Teamsters Win Overnight Strike at Private Carter to Protect Pension
The strike ended when M&M Sanitation backed off a plan that would allow the company to leave the union pension fund.
Teamsters Local 813 members went on strike Sunday night, December 9, to protect their pension at a New York City private carter. The strike ended when the company, M&M Sanitation, backed off a plan that would allow the company to leave the union pension fund.
"After you spend 25 years at this company, after you endure back injuries and herniated discs, you have a right to expect a decent retirement," said Benacio Crespi, a sanitation worker and shop steward at M&M Sanitation, in a statement. "Without a pension, we lose our retirement. We went on strike to protect ourselves, our families and the next generation."
All of the company's 15 Teamsters employees, who drive and load garbage trucks that collect commercial trash across the five boroughs, joined in the strike that lasted into Monday morning. The union estimates that 2,000 New York City commercial businesses were impacted by the strike.
The carter is based in Newark, N.J., but serves the New York City market. Workers at a smaller company affiliated with M&M, Chelsea Sanitation, were also part of the strike.
"We are not going to stand by while private carters undermine the living standards of the working men and women who keep this city clean," said Sean Campbell, president of Teamsters Local 813, in a statement. "We are fighting back, in the streets and at city hall, to make this a middle-class job again."
The strike comes as the City of New York Department of Sanitation moves forward with a much-awaited overhaul of the private sanitation industry.

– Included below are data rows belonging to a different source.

Candidate Homo sapiens genes, from OCR of the figure and alias matching: CX3CL1, CX3CR1, MERTK, SIRPA, CD47

Caption: Microglia-mediated synaptic plasticity (schematic diagram, created with BioRender). Under physiological conditions in the CNS, microglia precisely regulate synaptic plasticity through multiple canonical signaling pathways. (1) “Find-me” signals: CX3CL1 exists in membrane-bound (mCX3CL1) and soluble forms (sCX3CL1), mediating adhesion and chemotaxis, respectively, both of which bind to microglial CX3CR1 to promote targeted recruitment to synaptic sites. (2) “Eat-me” signals: PS exposure on less active synapses is recognized by microglial receptors such as GPR56 and MERTK, promoting synaptic engulfment. Complement signaling also plays a central role, with C1q and C3 deposition facilitating C3b generation and binding to CR3 on microglia, thereby driving phagocytosis. (3) “Do not-eat-me” signals: neuronal CD47 and CD200 interact with microglial SIRPα and CD200R, respectively, suppressing excessive synaptic pruning. In glaucoma, microglia show increased numbers and morphological activation, colocalizing with degenerating RGC synaptic elements, alongside abnormal complement activation (notably upregulated C1q), suggesting their involvement in synaptic remodeling, although the precise mechanisms remain to be elucidated
Paper: Microglial regulation of synaptic plasticity in transsynaptic degeneration of glaucoma. Yingying He, et al. Front Neurosci. 2026 May 28;20(NA). PMC13253533, F2
Pathway figure: Microglia-mediated synaptic plasticity (schematic diagram, created with BioRender)
iCBG21FR (BioModels MODEL2102050001): G cgb00730
Organism: Corynebacterium glutamicum ATCC 13032
33 reactions and 21 genes.

1. Adenylate kinase (ADK1), EC 2.7.4.3
   ATP + AMP <-> 2 ADP  (cytosol)
   Genes: lcl_NC_006958_1_prot_WP_003854403_1_537

2. Adenylate kinase (Inorganic triphosphate) (ADK2), EC 2.7.4.3
   Inorganic triphosphate + AMP <-> ADP + Diphosphate  (cytosol)
   Genes: lcl_NC_006958_1_prot_WP_003854403_1_537

3. Adentylate kinase (GTP) (ADK3), EC 2.7.4.4, 2.7.4.10
   GTP + AMP <-> GDP + ADP  (cytosol)
   Genes: lcl_NC_006958_1_prot_WP_003854403_1_537

4. Adentylate kinase (ITP) (ADK4)
   ITP + AMP <-> ADP + IDP  (cytosol)
   Genes: lcl_NC_006958_1_prot_WP_003854403_1_537

5. 4 amino 5 hydroxymethyl 2 methylpyrimidine synthetase (AHMMPS)
   5-amino-1-(5-phospho-D-ribosyl)imidazole + 2 H+ -> 4-Amino-5-hydroxymethyl-2-methylpyrimidine + Glycolaldehyde + Phosphate  (cytosol)
   Genes: lcl_NC_006958_1_prot_WP_011014273_1_1265

6. Hydroxymethylpyrimidine kinase (ATP) (HMPK1), EC 2.7.1.49
   4-Amino-5-hydroxymethyl-2-methylpyrimidine + ATP -> 4-Amino-2-methyl-5-phosphomethylpyrimidine + H+ + ADP  (cytosol)
   Genes: lcl_NC_006958_1_prot_WP_011013969_1_886 or lcl_NC_006958_1_prot_WP_011014382_1_1422 or lcl_NC_006958_1_prot_WP_011015616_1_2941

7. Phosphomethylpyrimidine kinase (PMPK), EC 2.7.4.7
   4-Amino-2-methyl-5-phosphomethylpyrimidine + ATP -> ADP + 2-Methyl-4-amino-5-hydroxymethylpyrimidine diphosphate  (cytosol)
   Genes: lcl_NC_006958_1_prot_WP_011014382_1_1422 or lcl_NC_006958_1_prot_WP_011015616_1_2941

8. Thiamine-phosphate diphosphorylase (TMPPP), EC 2.5.1.3
   4-Methyl-5-(2-phosphoethyl)-thiazole + H+ + 2-Methyl-4-amino-5-hydroxymethylpyrimidine diphosphate -> Thiamin monophosphate + Diphosphate  (cytosol)
   Genes: lcl_NC_006958_1_prot_WP_011014382_1_1422 or lcl_NC_006958_1_prot_WP_011014839_1_1934

9. Thiamine-phosphate kinase (TMPK), EC 2.7.4.16
   ATP + Thiamin monophosphate -> Thiamine diphosphate + ADP  (cytosol)
   Genes: lcl_NC_006958_1_prot_WP_011014287_1_1280

10. Hydroxymethylpyrimidine kinase (CTP) (HMPK2)
   4-Amino-5-hydroxymethyl-2-methylpyrimidine + CTP -> 4-Amino-2-methyl-5-phosphomethylpyrimidine + H+ + CDP  (cytosol)
   Genes: lcl_NC_006958_1_prot_WP_011014382_1_1422

11. Hydroxymethylpyrimidine kinase (UTP) (HMPK3)
   UTP + 4-Amino-5-hydroxymethyl-2-methylpyrimidine -> 4-Amino-2-methyl-5-phosphomethylpyrimidine + H+ + UDP  (cytosol)
   Genes: lcl_NC_006958_1_prot_WP_011014382_1_1422

12. Hydroxymethylpyrimidine kinase (GTP) (HMPK4)
   GTP + 4-Amino-5-hydroxymethyl-2-methylpyrimidine -> GDP + H+ + 4-Amino-2-methyl-5-phosphomethylpyrimidine  (cytosol)
   Genes: lcl_NC_006958_1_prot_WP_011014382_1_1422

13. 4 amino 5 hydroxymethyl 2 methylpyrimidine synthetase (AHMMPS_1)
   H2O + 5-amino-1-(5-phospho-D-ribosyl)imidazole -> 0.5 O2 + 4-Amino-5-hydroxymethyl-2-methylpyrimidine + Glycolaldehyde + Phosphate  (cytosol)
   Genes: lcl_NC_006958_1_prot_WP_011014273_1_1265

14. Alkaline phosphatase  Dihydroneopterin (AKP1), EC 3.1.3.1
   2-Amino-4-hydroxy-6-(erythro-1,2,3-trihydroxypropyl)dihydropteridine triphosphate + 3 H2O -> Dihydroneopterin + 2 H+ + 3 Phosphate  (cytosol)
   Genes: lcl_NC_006958_1_prot_WP_011015136_1_2334

15. Alkaline phosphatase (ALKP), EC 3.1.3.1, 3.1.3.2, 3.1.3.-
   Dihydroxyacetone phosphate + H2O -> Dihydroxyacetone + Phosphate  (cytosol)
   Genes: lcl_NC_006958_1_prot_WP_011015136_1_2334

16. 4-amino-2-methyl-5-phosphomethylpyrimidine synthetase (AMPMS)
   5-amino-1-(5-phospho-D-ribosyl)imidazole + H2O -> 4-Amino-2-methyl-5-phosphomethylpyrimidine + 4 H+ + 2 Formate  (cytosol)
   Genes: lcl_NC_006958_1_prot_WP_011014273_1_1265

17. 4-amino-2-methyl-5-phosphomethylpyrimidine synthetase (AMPMS2)
   NAD+ + H2O + 5-amino-1-(5-phospho-D-ribosyl)imidazole -> NADH + 4-Amino-2-methyl-5-phosphomethylpyrimidine + 3 H+ + 2 Formate  (cytosol)
   Genes: lcl_NC_006958_1_prot_WP_011014273_1_1265

18. Cysteine desulfurase (CYSDSF)
   L-Cysteine -> L-Alanine + Sulfur  (cytosol)
   Genes: lcl_NC_006958_1_prot_WP_011014220_1_1196

19. 1-deoxy-D-xylulose 5-phosphate synthase (DXPS), EC 2.2.1.7
   Glyceraldehyde 3-phosphate + Pyruvate + H+ -> 1-deoxy-D-xylulose 5-phosphate + CO2  (cytosol)
   Genes: lcl_NC_006958_1_prot_WP_011014741_1_1801

20. Thiazole phosphate synthesis (THZPSN)
   ATP + 1-deoxy-D-xylulose 5-phosphate + L-Cysteine + L-Tyrosine -> 4-Methyl-5-(2-phosphoethyl)-thiazole + 4-Hydroxy-benzyl alcohol + AMP + L-Alanine + H2O + CO2 + H+ + Diphosphate  (cytosol)
   Genes: lcl_NC_006958_1_prot_WP_003857586_1_1936 or lcl_NC_006958_1_prot_WP_003857587_1_1937 or lcl_NC_006958_1_prot_WP_003861894_1_1935 or (lcl_NC_006958_1_prot_WP_003857948_1_2411 and lcl_NC_006958_1_prot_WP_011014241_1_1228)

21. FAD reductase (FADRx), EC 1.5.1.37, 1.5.1.36, 1.5.1.45
   NADH + H+ + FAD -> FADH2 + NAD+  (cytosol)
   Genes: lcl_NC_006958_1_prot_WP_011014383_1_1423

22. Hydroxyethylthiazole kinase (HETZK), EC 2.7.1.50
   ATP + 4-Methyl-5-(2-hydroxyethyl)-thiazole -> 4-Methyl-5-(2-phosphoethyl)-thiazole + ADP + H+  (cytosol)
   Genes: lcl_NC_006958_1_prot_WP_011014383_1_1423

23. 4 hydroxyphenylacetate 3 monooxygenase nadh (HPA3MO), EC 1.14.14.9
   NADH + O2 + H+ + 4-Hydroxyphenylacetate -> H2O + 3-4-Dihydroxyphenylacetate + NAD+  (cytosol)
   Genes: lcl_NC_006958_1_prot_WP_011014383_1_1423

24. Nucleoside-triphosphatase (ATP) (NTP1), EC 3.6.4.13, 3.6.3.44, 3.6.4.12, 3.6.3.43, 3.6.4.11, 3.6.3.42, 3.6.4.10, 3.6.3.49, 3.6.3.48, 3.6.3.47, 3.6.3.46, 3.6.3.52, 3.6.3.51, 3.6.3.50, 3.6.3.12, 3.6.4.1, 3.6.3.11, 3.6.4.2, 3.6.3.10, 3.6.3.54, 3.6.4.3, 3.6.3.53, 3.6.4.4, 3.6.3.16, 3.6.4.5, 3.6.3.15, 3.6.4.6, 3.6.3.14, 3.6.4.7, 3.6.4.8, 3.6.4.9, 3.6.3.19, 3.6.3.18, 3.6.3.17, 3.6.3.23, 3.6.3.22, 3.6.3.21, 3.6.3.20, 3.6.3.27, 3.6.3.26, 3.6.3.25, 3.6.3.24, 3.6.3.29, 3.6.3.28, 3.6.3.30, 3.6.3.2, 3.6.3.34, 3.6.1.5, 3.6.3.3, 3.6.3.33, 3.6.3.32, 3.6.3.4, 3.6.3.31, 3.6.3.5, 3.6.1.8, 3.6.3.38, 3.6.3.6, 3.6.3.37, 3.6.3.7, 3.6.3.36, 3.6.3.8, 3.6.3.35, 3.6.3.9, 3.6.1.15, 3.6.3.39, 3.6.3.41, 3.6.3.40, 3.6.1.3, 3.6.3.1
   ATP + H2O -> H+ + ADP + Phosphate  (cytosol)
   Genes: lcl_NC_006958_1_prot_WP_003860004_1_1456 or lcl_NC_006958_1_prot_WP_003863555_1_738 or lcl_NC_006958_1_prot_WP_011015390_1_2673

25. Nucleoside-triphosphatase (ITP) (NTP10), EC 3.6.1.5, 3.6.1.-
   ITP + H2O -> H+ + IDP + Phosphate  (cytosol)
   Genes: lcl_NC_006958_1_prot_WP_003863555_1_738

26. Nucleoside-triphosphatase (GTP) (NTP3), EC 3.6.1.5, 3.6.5.1, 3.6.5.2, 3.6.5.3, 3.6.5.4, 3.6.5.5, 3.6.5.6, 3.6.1.15
   GTP + H2O -> GDP + H+ + Phosphate  (cytosol)
   Genes: lcl_NC_006958_1_prot_WP_003863555_1_738

27. Nucleoside-triphosphatase (CTP) (NTP5), EC 3.6.1.5, 3.6.1.15
   H2O + CTP -> Phosphate + H+ + CDP  (cytosol)
   Genes: lcl_NC_006958_1_prot_WP_003863555_1_738

28. ISC [2Fe-2S] regeneration (I2FE2SR)
   [2Fe-1S] desulfurated iron-sulfur cluster + IscU scaffold protein + IscS with bound sulfur -> IscU with bound [2Fe-2S] cluster + 4 H+ + IscS sulfur acceptor protein  (cytosol)
   Genes: lcl_NC_006958_1_prot_WP_011014094_1_1034 or lcl_NC_006958_1_prot_WP_011014220_1_1196

29. ISC Cysteine desulfuration (ICYSDS)
   L-Cysteine + IscS sulfur acceptor protein -> L-Alanine + IscS with bound sulfur  (cytosol)
   Genes: lcl_NC_006958_1_prot_WP_011014094_1_1034 or lcl_NC_006958_1_prot_WP_011014220_1_1196

30. ISC [2Fe-2S] Synthesis II (I2FE2SS2)
   IscU with bound [2Fe-2S] cluster + 2 Fe2+ + 2 IscS with bound sulfur + FADH2 -> 2 IscS sulfur acceptor protein + IscU with two bound [2Fe-2S] clusters + 6 H+ + FAD  (cytosol)
   Genes: lcl_NC_006958_1_prot_WP_011014094_1_1034 or lcl_NC_006958_1_prot_WP_011014220_1_1196

31. ISC [4Fe-4S] Reduction (I4FE4SR)
   IscU with two bound [2Fe-2S] clusters + 2 H+ + FADH2 -> FAD + IscU with bound [4Fe-4S] cluster  (cytosol)
   Genes: lcl_NC_006958_1_prot_WP_011014094_1_1034 or lcl_NC_006958_1_prot_WP_011014220_1_1196

32. ISC [4Fe-4S] Transfer (I4FE4ST)
   4 H+ + IscU with bound [4Fe-4S] cluster -> [4Fe-4S] iron-sulfur cluster + IscU scaffold protein  (cytosol)
   Genes: lcl_NC_006958_1_prot_WP_003856623_1_2089 or lcl_NC_006958_1_prot_WP_011014094_1_1034 or lcl_NC_006958_1_prot_WP_011014220_1_1196

33. ISC [2Fe-2S] Transfer (I2FE2ST)
   IscU with bound [2Fe-2S] cluster + 4 H+ -> [2Fe-2S] iron-sulfur cluster + IscU scaffold protein  (cytosol)
   Genes: lcl_NC_006958_1_prot_WP_003856623_1_2089 or lcl_NC_006958_1_prot_WP_011014094_1_1034 or lcl_NC_006958_1_prot_WP_011014220_1_1196

Genes: lcl_NC_006958_1_prot_WP_003854403_1_537, lcl_NC_006958_1_prot_WP_011014273_1_1265, lcl_NC_006958_1_prot_WP_011015136_1_2334, lcl_NC_006958_1_prot_WP_011014220_1_1196, lcl_NC_006958_1_prot_WP_011014741_1_1801, lcl_NC_006958_1_prot_WP_011014383_1_1423, lcl_NC_006958_1_prot_WP_011013969_1_886, lcl_NC_006958_1_prot_WP_011014382_1_1422, lcl_NC_006958_1_prot_WP_011015616_1_2941, lcl_NC_006958_1_prot_WP_011014094_1_1034, lcl_NC_006958_1_prot_WP_003856623_1_2089, lcl_NC_006958_1_prot_WP_003860004_1_1456, lcl_NC_006958_1_prot_WP_003863555_1_738, lcl_NC_006958_1_prot_WP_011015390_1_2673, lcl_NC_006958_1_prot_WP_003857586_1_1936, lcl_NC_006958_1_prot_WP_003857587_1_1937, lcl_NC_006958_1_prot_WP_003861894_1_1935, lcl_NC_006958_1_prot_WP_003857948_1_2411, lcl_NC_006958_1_prot_WP_011014241_1_1228, lcl_NC_006958_1_prot_WP_011014287_1_1280, lcl_NC_006958_1_prot_WP_011014839_1_1934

The city's commercial waste zone policy will establish a competitive bidding process to assign carters to sections of the city and hold them to high labor, environmental and service standards.
"We are working with our allies in the Transform Don't Trash NYC coalition to ensure the strongest possible commercial waste zone policy passes the City Council," said Campbell.
Last month, the Teamsters achieved another win in their campaign to improve the lives of New York's commercial sanitation workers. Sanitation Salvage, a major hauler targeted by the Teamsters after the coverup of a young immigrant worker's death at the company last year, went out of business in November. Teamsters Local 813 secured agreements from unionized carters to hire the former Sanitation Salvage workers.